Pickett and Custer shared some similarities. Their paths intersected in April 1865, when the rebel leader’s foolish decision to leave his troops while he attended a shad bake led to the crucial Union breakthrough on the path to Richmond, aided, in no small measure, by Custer’s pressing of the advantage. Like Custer, Pickett made for a dashing picture with his long locks. Like Custer, he ran afoul of his commander, being relieved of duty by Robert E. Lee just before the surrender at Appomattox. Like Custer, he found postwar life stultifying (probably more so, in Pickett’s case, as he became involved in the insurance business). Like Custer, he died while still young, in the mid-1870s.

And now we turn to the soldiers’ widows.

Like Libby Custer, LaSalle was a pretty young thing who turned her husband into a fool for love. The two women married their mates during the war, and went to bat on behalf of their husbands when they could no longer defend themselves. And both women died in the 1930s, more than 50 years after the deaths of their men.

If there was one good, even historically accurate, aspect of They Died With Their Boots On, it was the casting of Olivia DeHavilland, one of Golden Age Hollywood’s most intelligent and vibrant actresses, to play Libby. The widow was everything the actress could want in a role: beautiful, intelligent (valedictorian of her class), and devoted to her husband.

How devoted? So devoted that Libby lectured on her hero throughout the world. So devoted that she ended up writing three books that formed a collective shrine to her husband.

The effect of these should not be underestimated. Historians have, by and large, accepted Grant’s assessment of battles and junior commanders in his Personal Memoirs. Given the failings of Custer I discussed just now, there was no reason to think his negative view of Custer wouldn’t take permanent root as well. But Libby’s advocacy assured this wouldn’t happen. In fact, Custer became in popular memory not a fool, nor even a victim, but a gallant martyr in America's westward expansion.

Amazingly, though, LaSalle Pickett trumped Libby.
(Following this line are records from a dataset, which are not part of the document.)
A KEGG organism pathway
Organism: Vagococcus xieshaowenii (Prokaryotes > Bacteria > Bacilli > Vagococcus)
Only part of this genome's gene assignments is listed here.

Reactions:
* Malonyl-CoA + Acyl-carrier protein => Malonyl-[acyl-carrier protein]. Malonyl-CoA + Acyl-carrier protein <=> CoA + Malonyl-[acyl-carrier protein] (R01626, EC 2.3.1.39). Catalysed by [acyl-carrier-protein] S-malonyltransferase: fabD (E4Z98_03020).
* Apo-[acyl-carrier protein] => Acyl-carrier protein. CoA + Apo-[acyl-carrier protein] <=> Adenosine 3',5'-bisphosphate + Acyl-carrier protein (R01625, EC 2.7.8.7). Catalysed by holo-[acyl-carrier protein] synthase: E4Z98_06285.

The pathway described above: Mycolic acid biosynthesis - Vagococcus xieshaowenii
KEGG pathway vac00074
Class: Metabolism > Lipid metabolism
Organism: Chara braunii
Source: MapMan bin assignment (PLAZA 5.0)

Genes assigned to this bin (1):
- CBR_g41282

MapMan bin: Amino acid metabolism > degradation > proline > proline dehydrogenase
Identifier: 4.2.3.1
Parent terms: is a Amino acid metabolism > degradation > proline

Libby might have been indefatigable, but she wasn't excessively creative with facts. But it’s now been pretty much conclusively established that LaSalle’s books contain what can only be called whoppers--starting, but not ending, with the tall tale that Congressman Abraham Lincoln championed her husband's entrance into West Point.
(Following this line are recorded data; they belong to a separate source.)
Genes:
  pik3ca (124391316): phosphatidylinositol 4,5-bisphosphate 3-kinase catalytic subunit alpha isoform [K00922; EC 2.7.1.153]
  zgc:158659 (124398652): phosphatidylinositol 4,5-bisphosphate 3-kinase catalytic subunit alpha isoform isoform X1 [K00922; EC 2.7.1.153]
  pik3cb (124402993): phosphatidylinositol 4,5-bisphosphate 3-kinase catalytic subunit beta isoform [K00922; EC 2.7.1.153]
  ctnnb1 (124384038): catenin beta-1 isoform X1 [K02105]
  124396530: catenin beta-1-like [K02105]
  pik3r1 (124379064): LOW QUALITY PROTEIN: phosphatidylinositol 3-kinase regulatory subunit alpha [K02649]
  pik3r3b (124392406): phosphoinositide-3-kinase, regulatory subunit 3b (gamma) isoform X1 [K02649]
  gsk3bb (124378012): glycogen synthase kinase 3 beta, genome duplicate b isoform X1 [K03083; EC 2.7.11.26]
  gsk3ba (124383162): glycogen synthase kinase-3 beta isoform X1 [K03083; EC 2.7.11.26]
  vwf (124395987): von Willebrand factor [K03900]
  fga (124377780): fibrinogen alpha chain isoform X1 [K03903]
  fgb (124377979): fibrinogen beta chain [K03904]
  fgg (124381672): fibrinogen gamma chain [K03905]
  124378330: complement C3-like [K03990]
  124378332: complement C3-like [K03990]
  124378333: complement C3-like [K03990]
  124378334: complement C3-like [K03990]
  124378346: LOW QUALITY PROTEIN: complement C3-like [K03990]
  egf (124386114): epidermal growth factor [K04357]
  pdgfaa (124380081): platelet-derived growth factor alpha polypeptide a [K04359]
  pdgfbb (124396930): uncharacterized protein pdgfbb isoform X1 [K04359]
  egfra (124403152): epidermal growth factor receptor [K04361; EC 2.7.10.1]
  pdgfra (124377156): LOW QUALITY PROTEIN: platelet-derived growth factor receptor alpha [K04363; EC 2.7.10.1]
  124389190: ras-related C3 botulinum toxin substrate 1-like isoform X1 [K04392]
  rac1b (124397140): ras-related C3 botulinum toxin substrate 1b [K04392]
  124382029: cell division control protein 42 homolog [K04393]
  cdc42l2 (124398941): cell division cycle 42 like 2 [K04393]
  cdc42 (124402572): cell division control protein 42 homolog isoform X1 [K04393]
  akt3b (124378242): RAC-gamma serine/threonine-protein kinase isoform X1 [K04456; EC 2.7.11.1]
  akt1 (124390032): RAC-alpha serine/threonine-protein kinase [K04456; EC 2.7.11.1]
  akt2 (124395666): RAC-beta serine/threonine-protein kinase [K04456; EC 2.7.11.1]
  akt3a (124398138): RAC-gamma serine/threonine-protein kinase [K04456; EC 2.7.11.1]
  ccnd1 (124391126): G1/S-specific cyclin-D1 [K04503]
  thbs4a (124380430): thrombospondin-4a [K04659]
  thbs2a (124381479): thrombospondin-2 isoform X1 [K04659]
  124381780: LOW QUALITY PROTEIN: thrombospondin-3b-like [K04659]
  thbs3a (124384536): thrombospondin-3a [K04659]
  thbs2b (124389180): thrombospondin-2 isoform X1 [K04659]
  124390938: cartilage oligomeric matrix protein [K04659]
  thbs4b (124398464): thrombospondin-4-B [K04659]
  erbb2 (124389245): LOW QUALITY PROTEIN: receptor tyrosine-protein kinase erbB-2 [K05083; EC 2.7.10.1]
  igf1rb (124391334): insulin-like growth factor 1b receptor isoform X1 [K05087; EC 2.7.10.1]
  igf1ra (124396130): insulin-like growth factor 1a receptor [K05087; EC 2.7.10.1]
  pdgfrb (124392347): platelet-derived growth factor receptor beta [K05089; EC 2.7.10.1]
  flt1 (124375383): vascular endothelial growth factor receptor 1 isoform X1 [K05096; EC 2.7.10.1]
  kdrl (124385940): vascular endothelial growth factor receptor kdr-like [K05096; EC 2.7.10.1]
  flt4 (124385843): vascular endothelial growth factor receptor 3 isoform X1 [K05097; EC 2.7.10.1]
  kdr (124376967): LOW QUALITY PROTEIN: vascular endothelial growth factor receptor 2 [K05098; EC 2.7.10.1]
  met (124386026): hepatocyte growth factor receptor isoform X1 [K05099; EC 2.7.10.1]
  124398303: vascular endothelial growth factor A-A [K05448]
  vegfab (124401748): vascular endothelial growth factor Ab isoform X1 [K05448]
  vegfaa (124403343): vascular endothelial growth factor A-A isoform X1 [K05448]
  vegfd (124380134): vascular endothelial growth factor C/D [K05449]
  vegfc (124394133): vascular endothelial growth factor C/D [K05449]
  pdgfc (124386574): platelet derived growth factor C/D [K05450]
  pdgfd (124394185): platelet derived growth factor C/D [K05450]
  igf1 (124401481): insulin-like growth factor 1 [K05459]
  hgfb (124396193): hepatocyte growth factor isoform X1 [K05460]
  lamc1 (124388113): laminin, gamma 1 [K05635]
  lamb1a (124392207): laminin, beta 1 [K05636]
  lamb1b (124401239): laminin, beta 1 [K05636]
  lama1 (124384179): laminin subunit alpha-1 [K05637]
  lama2 (124401456): LOW QUALITY PROTEIN: laminin subunit alpha-2 [K05637]
  cdh31 (124379786): cadherin 1, type 1, E-cadherin [K05689]
  actb2 (124375693): actin, cytoplasmic 2 [K05692]
  actb1 (124377796): actin, cytoplasmic 1 [K05692]
  actn1 (124393870): alpha-actinin-1 isoform X1 [K05699]
  124402737: alpha-actinin-4 isoform X1 [K05699]
  vclb (124388460): vinculin b isoform X1 [K05700]
  vcla (124400862): vinculin a isoform X1 [K05700]
  src (124398760): proto-oncogene tyrosine-protein kinase Src isoform X1 [K05704; EC 2.7.10.2]
  124402185: proto-oncogene tyrosine-protein kinase Src-like isoform X1 [K05704; EC 2.7.10.2]
  fn1a (124382844): fibronectin 1a [K05717]
  zmp:0000001082 (124377932): integrin alpha L [K05718]
  itgb1a (124384445): integrin beta-1a isoform X1 [K05719]
  124402706: integrin beta-1-like [K05719]
  ptk2aa (124376325): protein tyrosine kinase 2aa isoform X1 [K05725; EC 2.7.10.2]
  ptk2ab (124385324): focal adhesion kinase 1 isoform X1 [K05725; EC 2.7.10.2]
  arhgef6 (124386088): rho guanine nucleotide exchange factor 6 [K05729]
  124399697: formin-like protein 13 [K05760]
  pxnb (124399698): paxillin [K05760]
  col1a2 (124375842): collagen alpha-2(I) chain isoform X1 [K06236]
  col1a1b (124388656): collagen, type I, alpha 1b isoform X1 [K06236]
  col1a1a (124396621): collagen, type I, alpha 1a [K06236]
  col4a2 (124382679): collagen alpha-2(IV) chain isoform X1 [K06237]
  col4a1 (124382680): collagen alpha-1(IV) chain [K06237]
  col4a5 (124387186): collagen alpha-5(IV) chain isoform X1 [K06237]
  col4a6 (124387326): collagen alpha-6(IV) chain isoform X1 [K06237]
  col4a4 (124394562): collagen alpha-1(I) chain [K06237]
  col4a3 (124394829): collagen alpha-3(IV) chain [K06237]
  col6a3 (124382804): LOW QUALITY PROTEIN: collagen alpha-3(VI) chain [K06238]
  124383806: collagen alpha-6(VI) chain-like [K06238]
  124383962: LOW QUALITY PROTEIN: collagen alpha-6(VI) chain-like [K06238]
  col6a2 (124390941): collagen alpha-2(VI) chain isoform X1 [K06238]
  col6a1 (124391237): collagen alpha-1(VI) chain [K06238]
  124400600: collagen alpha-6(VI) chain [K06238]
  124386972: laminin, alpha 3/5 [K06240]
  lama5 (124398761): laminin, alpha 3/5 [K06240]
  lama4 (124401742): laminin, alpha 4 [K06241]
  lamb3 (124401956): laminin, beta 3 [K06244]
  lamb4 (124392206): laminin, beta 4 [K06245]
  lamc2 (124386718): laminin, gamma 2 [K06246]
  lamc3 (124379107): laminin, gamma 3 [K06247]
  chad (124388676): chondroadherin [K06248]
  reln (124395671): reelin [K06249; EC 3.4.21.-]
  vtna (124394954): vitronectin a [K06251]
  vtnb (124397533): vitronectin b isoform X1 [K06251]
  tncb (124380534): tenascin isoform X1 [K06252]
  tnr (124387767): tenascin-R isoform X1 [K06252]
  tnn (124388019): tenascin-N [K06252]
  124392249: uncharacterized protein LOC124392249 isoform X1 [K06252]
  tln2b (124392238): talin-2 isoform X1 [K06271]
  tln1 (124393316): LOW QUALITY PROTEIN: talin-1 [K06271]
  ilk (124393556): integrin-linked protein kinase [K06272; EC 2.7.11.1]
  parvaa (124386412): parvin, alpha a [K06275]
  parvab (124391356): parvin, alpha b isoform X1 [K06275]
  parvb (124392383): beta-parvin isoform X1 [K06275]
  parvg (124392934): gamma-parvin isoform X1 [K06275]
  124388805: LOW QUALITY PROTEIN: integrin alpha-M-like [K06461]
  itgb2 (124381833): integrin beta-2 [K06464]
  itga2b (124397273): integrin alpha-IIb isoform X1 [K06476]
  itga1 (124393315): integrin alpha-1 [K06480]
  itga2.2 (124393429): integrin alpha-2 [K06481]
  itga3b (124388636): integrin alpha-3b isoform X1 [K06482]
  itga3a (124396799): integrin alpha-3 isoform X1 [K06482]
  itga4 (124380655): integrin alpha-4 [K06483]
  itga5 (124398618): integrin alpha-5 [K06484]
  itga6b (124378075): integrin alpha-6b isoform X1 [K06485]
  itga6a (124383362): LOW QUALITY PROTEIN: integrin alpha-6 [K06485]
  124386257: integrin alpha-6-like isoform X1 [K06485]
  itga6l (124386258): integrin alpha-6 [K06485]
  itgav (124382563): integrin alpha-V [K06487]
  itgb3b (124389060): LOW QUALITY PROTEIN: integrin beta-3b [K06493]
  itgb3a (124396794): integrin beta-3a [K06493]
  itgae.2 (124395017): integrin alpha E [K06524]
  itgb4 (124400367): LOW QUALITY PROTEIN: integrin beta-4 [K06525]
  vcam1b (124391147): vascular cell adhesion molecule 1 [K06527]
  itga7 (124402232): integrin alpha-7 isoform X1 [K06583]
  itga8 (124375334): integrin alpha-8 [K06584]
  itga9 (124400335): integrin alpha-9 isoform X1 [K06585]
  itga10 (124384301): integrin alpha-10 [K06586]
  itga11a (124380063): integrin alpha-11a isoform X1 [K06587]
  itga11b (124392768): LOW QUALITY PROTEIN: integrin alpha-11 [K06587]
  itgb5 (124382877): integrin beta-5 [K06588]
  itgb6 (124391025): integrin beta-6 [K06589]
  itgb7 (124383378): integrin beta-7 isoform X1 [K06590]
  itgb8 (124376115): integrin beta-8 isoform X1 [K06591]
  124398613: nephronectin [K06824]
  npnta (124398730): nephronectin [K06824]
  fbn1 (124395627): fibrillin-1 [K06825]
  mtor (124399682): serine\/threonine-protein kinase mTOR [K07203; EC 2.7.11.1]
  rac2 (124397345): ras-related C3 botulinum toxin substrate 2 [K07860]
  rac3a (124396730): ras-related C3 botulinum toxin substrate 3a [K07861]
  col9a1b (124381233): collagen, type IX, alpha 1b [K08131]
  col9a2 (124381855): collagen alpha-2(IX) chain [K08131]
  col9a1a (124390956): collagen, type IX, alpha 1a isoform X1 [K08131]
  col9a1c (124392409): collagen alpha-3(IX) chain isoform X1 [K08131]
  col9a3 (124398791): collagen alpha-3(IX) chain [K08131]
  ccnd2a (124385932): G1/S-specific cyclin-D2a [K10151]
  ccnd2b (124400777): G1/S-specific cyclin-D2b [K10151]
  ccnd3 (124377219): G1/S-specific cyclin-D3 [K10152]
  tgfb1b (124397911): transforming growth factor beta-1 proprotein [K13375]
  tgfb1a (124402798): transforming growth factor, beta 1a [K13375]
  thbs1b (124377185): thrombospondin-1 [K16857]
  124389724: thrombospondin-1-like [K16857]
  pgfa (124377255): placenta growth factor [K16859]
  pgfb (124390453): placenta growth factor [K16859]
  fermt1 (124377420): kindlin 1 [K17082]
  fermt2 (124389897): kindlin 2 [K17083]
  fermt3a (124379435): kindlin 3 [K17084]
  fermt3b (124386065): kindlin 3 [K17084]
  pdgfba (124380140): uncharacterized protein si:ch211-79m20.1 [K17386]
  col2a1a (124399941): collagen, type II, alpha 1a isoform X1 [K19719]
  nck2a (124383149): NCK adaptor protein 2 [K19862]
  nck2b (124395334): NCK adaptor protein 2 [K19862]
  lims2 (124382875): LIM and senescent cell antigen-like-containing domain protein 1/2 [K23354]
  lims1 (124391099): LIM and senescent cell antigen-like-containing domain protein 1/2 [K23354]
  fras1 (124380931): extracelluar matrix protein FRAS1 [K23379]
  frem1a (124386835): FRAS1-related extracelluar matrix protein 1/2 [K23380]
  frem1b (124391691): FRAS1-related extracelluar matrix protein 1/2 [K23380]
  frem2a (124393968): FRAS1-related extracelluar matrix protein 1/2 [K23380]
  frem2b (124394601): FRAS1-related extracelluar matrix protein 1/2 [K23380]
  flnba (124402516): LOW QUALITY PROTEIN: filamin-B [K27392]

We also now know that LaSalle Pickett was a fabulous fabulist who concocted two entire collections of wartime letters supposedly written by the Confederate general.

It all makes you wonder about this quote--written in overheated prose right out of a romance novel--by her husband that she hauled out, in her nonfiction account Pickett and His Men, supporting her conclusion that he could not have been drunk at Gettysburg: "I promised the little girl who is waiting and praying for me down in Virginia that I would keep fresh upon my lips until we should meet again the breath of the violets she gave me when we parted."

Unlike Pickett, Custer would not be accused of drunkenness at crucial instances in his career: He gave up booze permanently in 1862, after an embarrassingly public debauch endangered his courtship of Libby.

Ironically, it was another man more credibly accused of heavy drinking while on duty, President Grant, who, for all the unjust accusations of him as a "butcher," was far more careful with his men's lives than the teatotaling "Son of the Morning Star."

(Incidentally, the image accompanying this post shows the battle as recalled more than 20 years later by a Native American survivor, Kicking Bear. It’s not as well-known as the white-created depictions of the calm, sharp-shooting Custer and his men, but it is very likely far more truthful.)